Some experts say the science to support vaccinating those primed with COVID doesn’t exist and there’s a potential risk of harm, including death, in vaccinating those who’ve already had the disease or were recently infected.
In December 2020, the Centers for Disease Control and Prevention (CDC) Advisory Committee on Immunization Practices issued a report authored by 15 scientists that falsely claimed a Pfizer study proved the vaccine was highly effective or showed “Consistent high efficacy” for people who’d already had coronavirus — “SARS-CoV 2.”
Award-winning scientist and Congressman Thomas Massie (R-Ky.) called out the CDC when he found that vaccine studies showed no benefit to people who had coronavirus and that getting vaccinated didn’t change their odds of getting reinfected.

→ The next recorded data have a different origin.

EMBL GEMs Corynebacterium aurimucosum ATCC 700975: genome-scale metabolic model of Corynebacterium aurimucosum ATCC 700975
Built automatically with CarveMe from the RefSeq genome (Machado et al. 2018, PMID 30192979).

The model has 1326 reactions, 969 metabolites and 583 genes. Metabolites by compartment: cytosol 679, periplasm 151, extracellular space 139.
The model file names no subsystems; reactions are grouped by the subsystem or pathway that their identifiers have in BiGG, VMH, KEGG or MetaCyc.

Subsystems (reactions, genes):
- Exchange and demand reactions: 141, 0
- Transport, Inner Membrane: 114, 38
- Cofactor and Prosthetic Group Biosynthesis: 109, 93
- Transport: 80, 60
- Alternate Carbon Metabolism: 75, 45
- Cell Envelope Biosynthesis: 75, 32
- Glycerophospholipid metabolism: 70, 12
- Nucleotide Salvage Pathway: 69, 40
- Membrane Lipid Metabolism: 42, 5
- Transport, extracellular: 41, 27
- Transport, Outer Membrane Porin: 40, 0
- Inorganic Ion Transport and Metabolism: 35, 10
- Arginine and proline metabolism: 23, 19
- Glycolysis / Gluconeogenesis: 23, 29
- Purine and Pyrimidine Biosynthesis: 20, 19
- Tyrosine, Tryptophan, and Phenylalanine Metabolism: 20, 17
- Reactions with no subsystem: 18, 7
- Methionine Metabolism: 17, 13
- Valine, leucine, and isoleucine metabolism: 15, 10
- Histidine metabolism: 14, 15
- Folate Metabolism: 13, 12
- Threonine and Lysine Metabolism: 12, 17
- Transport, Outer Membrane: 11, 0
- Citric Acid Cycle: 11, 12
- Oxidative Phosphorylation: 11, 19
- Cysteine Metabolism: 10, 11
- Murein Recycling: 10, 3
- Membrane Metabolism: 10, 1
- Murein Biosynthesis: 10, 5
- Pyruvate metabolism: 9, 9
- Glycine and Serine Metabolism: 9, 10
- Pentose phosphate pathway: 8, 7
- 4 hydroxyphenylacetate catabolism: 7, 6
- Alanine and Aspartate Metabolism: 7, 7
- Lysine metabolism: 6, 4
- Redox Metabolism: 5, 5
- Sulfur metabolism: 5, 4
- Anaplerotic Reactions: 5, 5
- TCA cycle: 4, 3
- Amino Acid Metabolism: 4, 6
- Carbohydrates and related molecules: 4, 1
- Pyrimidine metabolism: 4, 2
- Polyprenyl Metabolism: 4, 1
- Tyrosine metabolism: 3, 3
- Vitamins and Cofactor Biosynthesis: 3, 3
- Methylglyoxal Metabolism: 3, 4
- Glycine, serine and threonine metabolism: 3, 3
- Fatty acid activation: 3, 3
- Fatty Acid Metabolism: 3, 0
- Galactose metabolism: 3, 1
- Nitrogen metabolism: 3, 3
- PHAs Metabolism: 2, 0
- Propanoate metabolism: 2, 1
- Nucleotide Metabolism: 2, 2
- Nucleotides: 2, 2
- Aromatic Compounds Degradation, Toluene Pathway: 2, 2
- Other Amino Acid Metabolism: 2, 1
- Purine metabolism: 2, 1
- Glycerolipid metabolism: 2, 3
- Folate biosynthesis: 2, 1
- Riboflavin metabolism: 2, 2
- Aromatic Compounds Degradation, B Ketoadipate pathway: 2, 0
- Fatty acid synthesis: 2, 0
- Central Metabolism: 2, 3
- Glutamate metabolism: 2, 3
- Glyoxylate Metabolism: 2, 1
- Glycine, serine, alanine, and threonine metabolism: 2, 2
- Biomass and maintenance functions: 2, 3
- Gluconeogenesis: 2, 1
- Phenylalanine metabolism: 2, 0
- Respiration: 2, 1
- Cofactor Metabolism: 2, 2
- Urea cycle and metabolism of amino groups: 1, 1
- Aminosugars metabolism: 1, 1
- Carbohydrate Metabolism: 1, 1
- Alternate Carbon, Butanediol Metabolism: 1, 0
- Coenzymes and prosthetic groups: 1, 1
- IMP Biosynthesis: 1, 3
- Ubiquinone Biosynthesis: 1, 1
- Alternate Carbon and Nitrogen source, Amines and Polyamines Metabolism: 1, 1
- UTP/CTP de novo Synthesis: 1, 1
- Fatty Acid Degradation: 1, 2
- One carbon pool by folate: 1, 1
- Putative Transporters: 1, 0
- Glyoxylate and dicarboxylate metabolism: 1, 2
- Calvin cycle/Pentose phosphate pathway: 1, 0
- Butanoate metabolism: 1, 1
- Channel-type facilitator: 1, 3
- Starch and sucrose metabolism: 1, 1
- Fructose and mannose metabolism: 1, 1
- 1 2 Propanediol Catabolism: 1, 1
- Inositol Metabolism: 1, 1
- Wood Ljungadhl Pathway: 1, 0
- Nicotinate and nicotinamide metabolism: 1, 1
- Other: 1, 0
- NAD Metabolism: 1, 0
- Nitrite metabolism: 1, 1
- Glutathione metabolism: 1, 2
- Photorespiration/Glyoxylate Degredation: 1, 0
- Aromatic Acid Breakdown: 1, 0
- CoA Biosynthesis: 1, 1
- Vitamin B6 metabolism: 1, 0
- Raffinose Metabolism: 1, 1
- Glycogen and sucrose metabolism: 1, 0
- Alanine, aspartate and glutamate metabolism: 1, 0
- Oxidoreduction of electron transfer metabolites: 1, 1
- FUM transport: 1, 2
- Lipopolysaccharide biosynthesis: 1, 1
- Cofactor and Prosthetic Group Metabolism: 1, 2
- Tryptophan metabolism: 1, 1
- Aminosugar metabolism: 1, 1
- UREA CYCLE: 1, 0

Biomass reaction Biomass reaction: 0.000215957 10-Formyltetrahydrofolate + 0.497466 L-Alanine + 0.000215957 S-Adenosyl-L-methionine + 0.286451 L-Arginine + 0.233442 L-Asparagine + 0.233442 L-Aspartate + 52.4155 ATP + 0.00504062 Calcium + 0.00504062 Chloride + 0.000557809 Coenzyme A + 9.68419e-05 Co2+ + 0.129292 CTP + 0.000686609 Cu2+ + 0.0886878 L-Cysteine + 0.0253397 DATP + 0.0261638 DCTP + 0.0261638 DGTP + 0.0253397 DTTP + 0.000215957 Flavin adenine dinucleotide oxidized + 0.00650293 Fe2+ + 0.00756142 Fe3+ + 0.254849 L-Glutamine + 0.254849 L-Glutamate + 0.59329 Glycine + 0.208303 GTP + 47.0666 H2O + 0.0917461 L-Histidine + 0.281354 L-Isoleucine + 0.189029 Potassium + 0.436303 L-Leucine + 0.332324 L-Lysine + 0.148832 L-Methionine + 0.00840103 Magnesium + 0.000215957 5,10-Methylenetetrahydrofolate + 0.000669178 Mn2+ + 9.68419e-05 Menaquinol 8 + 0.00177318 Nicotinamide adenine dinucleotide + 0.000432883 Nicotinamide adenine dinucleotide phosphate + 0.179414 L-Phenylalanine + 0.214074 L-Proline + 0.000215957 Pyridoxal 5'-phosphate + 0.000215957 Riboflavin + 0.208977 L-Serine + 0.004201 Sulfate + 0.000215957 5,6,7,8-Tetrahydrofolate + 0.000215957 Thiamine diphosphate + 0.245675 L-Threonine + 0.0550478 L-Tryptophan + 0.133541 L-Tyrosine + 0.0968419 Undecaprenyl-diphospho-N-acetylmuramoyl-(N-acetylglucosamine)-L-ala-D-glu-meso-2,6-diaminopimeloyl-D-ala-D-ala + 0.139553 UTP + 0.409798 L-Valine + 0.000330231 Zinc => 52.2462 ADP + 52.2462 H+ + 52.242 Phosphate + 0.749462 Diphosphate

The CDC claimed “the COVID vaccine would save your life or save you from suffering, even if you’ve already had the virus and recovered, which has not been demonstrated in either the Pfizer or Moderna trials,” Massie said in an interview with Full Measure.
Massie contacted officials at the CDC about the misinformation. They acknowledged it was false, but instead of correcting it, tried to rephrase their mistake. Massie and other scientists said the new wording still wrongly implies vaccines work in people who previously had COVID.
“And instead of fixing it, they proposed repeating it and just phrasing their mistake differently. So, at that point, right now I consider it a lie. I think the CDC is lying about the efficacy of the vaccine based on the Pfizer trials, for those who have already had the coronavirus,” Massie said.
The CDC recommends people get vaccinated even if they’ve already had COVID, as experts do not know how long “you are protected from getting sick again after recovering from COVID, and it is possible — although rare — that you could be infected with the virus that causes COVID again.”
On Feb. 23, Francis Collins, director of the National Institutes of Health (NIH), published a blog post stating that people who’ve had COVID still needed the vaccine, while referencing a study that suggested they didn’t.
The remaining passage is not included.